Work request:
In the entries below, find the line with "- purine nucleobases" and the line with "- guanosine ribonucleotides". Reproduce those two lines and every line between them exactly, and nothing more.

Items from a data source:
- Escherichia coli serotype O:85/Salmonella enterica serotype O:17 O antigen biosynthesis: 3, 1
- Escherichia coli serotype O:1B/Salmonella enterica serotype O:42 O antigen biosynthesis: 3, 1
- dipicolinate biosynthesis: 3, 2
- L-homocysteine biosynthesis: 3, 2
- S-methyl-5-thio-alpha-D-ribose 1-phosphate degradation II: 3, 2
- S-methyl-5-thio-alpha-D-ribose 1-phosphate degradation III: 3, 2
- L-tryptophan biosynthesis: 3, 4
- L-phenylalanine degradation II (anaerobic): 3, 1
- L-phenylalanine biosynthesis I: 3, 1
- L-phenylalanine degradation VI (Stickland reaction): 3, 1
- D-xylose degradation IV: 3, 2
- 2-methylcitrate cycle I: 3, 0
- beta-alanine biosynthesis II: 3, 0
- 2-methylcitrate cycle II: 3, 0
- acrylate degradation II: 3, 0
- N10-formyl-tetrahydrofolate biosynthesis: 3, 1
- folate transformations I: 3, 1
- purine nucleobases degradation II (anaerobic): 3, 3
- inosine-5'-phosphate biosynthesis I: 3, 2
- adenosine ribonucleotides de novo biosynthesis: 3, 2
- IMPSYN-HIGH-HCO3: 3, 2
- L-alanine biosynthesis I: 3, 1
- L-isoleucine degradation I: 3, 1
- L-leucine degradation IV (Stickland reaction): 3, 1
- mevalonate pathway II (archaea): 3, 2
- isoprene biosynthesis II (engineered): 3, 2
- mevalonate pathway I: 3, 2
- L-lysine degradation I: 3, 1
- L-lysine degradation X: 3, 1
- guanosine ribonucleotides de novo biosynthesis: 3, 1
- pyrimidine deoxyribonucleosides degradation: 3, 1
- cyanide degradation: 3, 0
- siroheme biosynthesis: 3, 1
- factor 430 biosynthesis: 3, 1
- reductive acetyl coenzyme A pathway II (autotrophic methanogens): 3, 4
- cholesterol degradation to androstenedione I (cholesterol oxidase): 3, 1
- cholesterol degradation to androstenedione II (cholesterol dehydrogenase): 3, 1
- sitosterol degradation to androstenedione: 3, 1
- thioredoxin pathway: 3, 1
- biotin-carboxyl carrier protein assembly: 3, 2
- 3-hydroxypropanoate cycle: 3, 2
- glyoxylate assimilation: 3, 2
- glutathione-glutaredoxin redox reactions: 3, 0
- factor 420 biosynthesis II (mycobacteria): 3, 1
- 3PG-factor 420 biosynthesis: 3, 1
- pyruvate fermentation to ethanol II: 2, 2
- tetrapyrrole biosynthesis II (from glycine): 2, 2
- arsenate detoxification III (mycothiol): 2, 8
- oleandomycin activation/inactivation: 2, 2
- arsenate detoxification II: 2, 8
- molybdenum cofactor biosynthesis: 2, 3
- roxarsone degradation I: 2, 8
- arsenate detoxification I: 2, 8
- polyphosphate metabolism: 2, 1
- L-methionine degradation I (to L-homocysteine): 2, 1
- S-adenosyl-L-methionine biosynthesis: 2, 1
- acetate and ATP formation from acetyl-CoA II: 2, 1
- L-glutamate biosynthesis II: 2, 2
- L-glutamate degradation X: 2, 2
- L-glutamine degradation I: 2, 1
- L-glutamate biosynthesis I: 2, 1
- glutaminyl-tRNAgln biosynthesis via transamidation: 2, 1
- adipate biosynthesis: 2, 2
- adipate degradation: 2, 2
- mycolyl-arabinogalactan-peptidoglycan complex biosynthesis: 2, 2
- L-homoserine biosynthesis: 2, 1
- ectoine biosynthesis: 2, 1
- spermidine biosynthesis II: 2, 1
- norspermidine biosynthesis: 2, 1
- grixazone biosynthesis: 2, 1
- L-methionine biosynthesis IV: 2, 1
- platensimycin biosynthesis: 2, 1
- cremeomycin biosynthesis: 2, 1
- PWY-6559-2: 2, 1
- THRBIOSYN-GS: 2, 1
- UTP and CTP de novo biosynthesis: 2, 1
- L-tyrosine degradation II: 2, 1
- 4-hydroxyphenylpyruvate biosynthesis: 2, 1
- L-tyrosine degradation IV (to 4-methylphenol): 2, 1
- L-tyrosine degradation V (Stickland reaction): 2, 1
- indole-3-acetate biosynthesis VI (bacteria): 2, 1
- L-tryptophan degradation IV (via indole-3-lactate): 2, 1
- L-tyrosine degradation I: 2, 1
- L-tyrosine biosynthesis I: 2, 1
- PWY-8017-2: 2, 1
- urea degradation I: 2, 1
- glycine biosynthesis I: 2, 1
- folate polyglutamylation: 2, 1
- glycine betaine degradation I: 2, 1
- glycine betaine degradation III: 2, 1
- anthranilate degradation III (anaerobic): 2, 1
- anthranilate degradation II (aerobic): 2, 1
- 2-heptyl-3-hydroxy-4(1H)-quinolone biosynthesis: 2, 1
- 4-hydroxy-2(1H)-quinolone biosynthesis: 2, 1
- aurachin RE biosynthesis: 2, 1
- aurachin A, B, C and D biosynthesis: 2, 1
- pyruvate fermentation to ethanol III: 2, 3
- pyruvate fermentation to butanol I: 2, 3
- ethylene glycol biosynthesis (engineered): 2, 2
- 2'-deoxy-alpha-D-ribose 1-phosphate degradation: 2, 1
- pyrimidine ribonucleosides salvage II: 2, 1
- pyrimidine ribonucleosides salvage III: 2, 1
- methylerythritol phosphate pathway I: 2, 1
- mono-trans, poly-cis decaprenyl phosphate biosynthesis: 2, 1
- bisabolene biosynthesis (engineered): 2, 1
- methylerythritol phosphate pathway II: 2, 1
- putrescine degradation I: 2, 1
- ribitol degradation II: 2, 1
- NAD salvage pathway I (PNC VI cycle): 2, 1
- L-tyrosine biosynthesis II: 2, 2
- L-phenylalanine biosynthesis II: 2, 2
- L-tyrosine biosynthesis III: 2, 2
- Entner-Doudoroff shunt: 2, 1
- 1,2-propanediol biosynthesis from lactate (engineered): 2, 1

Task solution:
- purine nucleobases degradation II (anaerobic): 3, 3
- inosine-5'-phosphate biosynthesis I: 3, 2
- adenosine ribonucleotides de novo biosynthesis: 3, 2
- IMPSYN-HIGH-HCO3: 3, 2
- L-alanine biosynthesis I: 3, 1
- L-isoleucine degradation I: 3, 1
- L-leucine degradation IV (Stickland reaction): 3, 1
- mevalonate pathway II (archaea): 3, 2
- isoprene biosynthesis II (engineered): 3, 2
- mevalonate pathway I: 3, 2
- L-lysine degradation I: 3, 1
- L-lysine degradation X: 3, 1
- guanosine ribonucleotides de novo biosynthesis: 3, 1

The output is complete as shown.